┌────────

Proteasome - Aedes albopictus (Asian tiger mosquito)
KEGG pathway aalb03050
Organism: Aedes albopictus (Asian tiger mosquito) (Eukaryotes > Animals > Insects > Diptera)
Class: Genetic Information Processing > Folding, sorting and degradation

The proteasome is a protein-destroying apparatus involved in many essential cellular functions, such as regulation of cell cycle, cell differentiation, signal transduction pathways, antigen processing for appropriate immune responses, stress signaling, inflammatory responses, and apoptosis. It is capable of degrading a variety of cellular proteins in a rapid and timely fashion and most substrate proteins are modified by ubiquitin before their degradation by the proteasome. The proteasome is a large protein complex consisting of a proteolytic core called the 20S particle and ancillary factors that regulate its activity in various ways. The most common form is the 26S proteasome containing one 20S core particle and two 19S regulatory particles that enable the proteasome to degrade ubiquitinated proteins by an ATP-dependent mechanism. Another form is the immunoproteasome containing two 11S regulatory particles, PA28 alpha and PA28 beta, which are induced by interferon gamma under the conditions of intensified immune response. Other regulatory particles include PA28 gamma and PA200. Although PA28 gamma also belongs to a family of activators of the 20S proteasome, it is localized within the nucleus and forms a homoheptamer. PA28 gamma has been implicated in the regulation of cell cycle progression and apoptosis. PA200 has been identified as a large nuclear protein that stimulates proteasomal hydrolysis of peptides.

Genes
- Rpn3 (109404805): probable 26S proteasome non-ATPase regulatory subunit 3 [K03033]
- 109423916: probable 26S proteasome non-ATPase regulatory subunit 3 [K03033]
- 109422031: 26S proteasome non-ATPase regulatory subunit 9 [K06693]
- 115253973: 26S proteasome non-ATPase regulatory subunit 9-like [K06693]
- Rpn5 (109404944): 26S proteasome non-ATPase regulatory subunit 12 [K03035]
- 109409590: 26S proteasome non-ATPase regulatory subunit 11-like [K03036]
- Rpn6 (109430464): LOW QUALITY PROTEIN: 26S proteasome non-ATPase regulatory subunit 11-like [K03036]
- Rpn7 (109419559): 26S proteasome non-ATPase regulatory subunit 6 [K03037]
- 109422372: 26S proteasome non-ATPase regulatory subunit 7 [K03038]
- Rpn8 (109424464): 26S proteasome non-ATPase regulatory subunit 7 [K03038]
- Rpn11 (109398260): 26S proteasome non-ATPase regulatory subunit 14 [K03030]
- 109419773: 26S proteasome non-ATPase regulatory subunit 14 [K03030]
- 109408467: 26S proteasome non-ATPase regulatory subunit 8 [K03031]
- Rpn12 (115269988): 26S proteasome non-ATPase regulatory subunit 8-like [K03031]
- Rpn10 (109406083): 26S proteasome non-ATPase regulatory subunit 4 [K03029]
- Rpn2 (109422938): 26S proteasome non-ATPase regulatory subunit 1 [K03032]
- Rpn13 (109412046): proteasomal ubiquitin receptor ADRM1 homolog isoform X1 [K06691]
- Rpt1 (109424535): 26S proteasome regulatory subunit 7 [K03061]
- 115269426: 26S proteasome regulatory subunit 7 [K03061]
- 115269435: 26S proteasome regulatory subunit 7 [K03061]
- Rpt2 (109402168): LOW QUALITY PROTEIN: 26S proteasome regulatory subunit 4 [K03062]
- 109413229: 26S proteasome regulatory subunit 4 [K03062]
- 115254180: LOW QUALITY PROTEIN: 26S proteasome regulatory subunit 4-like [K03062]
- 109415235: 26S proteasome regulatory subunit 8 [K03066]
- 109428354: 26S proteasome regulatory subunit 8 [K03066]
- 109427356: 26S proteasome regulatory subunit 10B [K03064]
- Rpt4 (109430882): 26S proteasome regulatory subunit 10B [K03064]
- Rpt5 (109409415): LOW QUALITY PROTEIN: 26S proteasome regulatory subunit 6A-B-like [K03065]
- Rpt3 (109402787): 26S proteasome regulatory subunit 6B [K03063]
- REG (109431390): proteasome activator complex subunit 3 [K06698]
- 109622072: proteasome activator complex subunit 4B isoform X1 [K06699]
- 115253631: LOW QUALITY PROTEIN: proteasome activator complex subunit 4A-like [K06699]
- 109425384: proteasome subunit alpha type-6-like [K02730; EC 3.4.25.1]
- 109400200: LOW QUALITY PROTEIN: proteasome subunit alpha type-2 [K02726; EC 3.4.25.1]
- Prosalpha2 (109427110): proteasome subunit alpha type-2 [K02726; EC 3.4.25.1]
- 109430680: proteasome subunit alpha type-4 [K02728; EC 3.4.25.1]
- 115270221: proteasome subunit alpha type-4-like [K02728; EC 3.4.25.1]
- 115270242: proteasome subunit alpha type-4-like [K02728; EC 3.4.25.1]
- Prosalpha4 (109415625): proteasome subunit alpha type-7-1 [K02731; EC 3.4.25.1]
- 109423012: LOW QUALITY PROTEIN: proteasome subunit alpha type-7-1-like [K02731; EC 3.4.25.1]
- Prosalpha5 (109427525): proteasome subunit alpha type-5 [K02729; EC 3.4.25.1]
- 109421051: proteasome subunit alpha type-1-like [K02725; EC 3.4.25.1]
- 109429097: proteasome subunit alpha type-1-like [K02725; EC 3.4.25.1]
- Prosbeta1 (109402517): proteasome subunit beta type-6 [K02738; EC 3.4.25.1]
- 109399669: proteasome subunit beta type-7-like [K02739; EC 3.4.25.1]
- Prosbeta2 (109401278): LOW QUALITY PROTEIN: proteasome subunit beta type-7-like [K02739; EC 3.4.25.1]
- 109424033: proteasome subunit beta type-3 [K02735; EC 3.4.25.1]
- 109409321: proteasome subunit beta type-2-like [K02734; EC 3.4.25.1]
- Prosbeta4 (109419105): proteasome subunit beta type-2 [K02734; EC 3.4.25.1]
- 115258719: proteasome subunit beta type-2-like [K02734; EC 3.4.25.1]
- Prosbeta5 (109413115): proteasome subunit beta type-5 [K02737; EC 3.4.25.1]
- 109418552: proteasome subunit beta type-5-like [K02737; EC 3.4.25.1]
- Prosbeta6 (109423871): proteasome subunit beta type-1 [K02732; EC 3.4.25.1]
- 109426925: proteasome subunit beta type-4 [K02736; EC 3.4.25.1]
- PI31 (109413170): proteasome inhibitor PI31 subunit [K06700]
- 109418102: proteasome inhibitor PI31 subunit-like [K06700]
- 109412694: proteasome maturation factor UMP1 [K11599]
- 109420908: proteasome maturation protein-like [K11599]
- Pomp (115257979): proteasome maturation protein-like isoform X1 [K11599]
- 115258142: proteasome maturation protein-like isoform X1 [K11599]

└────────

> [Activity] Please reproduce exactly the lines from the first one of the records above through the line containing "Class: Genetic Information", both included, and nothing else.

> [Response to this task]
Proteasome - Aedes albopictus (Asian tiger mosquito)
KEGG pathway aalb03050
Organism: Aedes albopictus (Asian tiger mosquito) (Eukaryotes > Animals > Insects > Diptera)
Class: Genetic Information Processing > Folding, sorting and degradation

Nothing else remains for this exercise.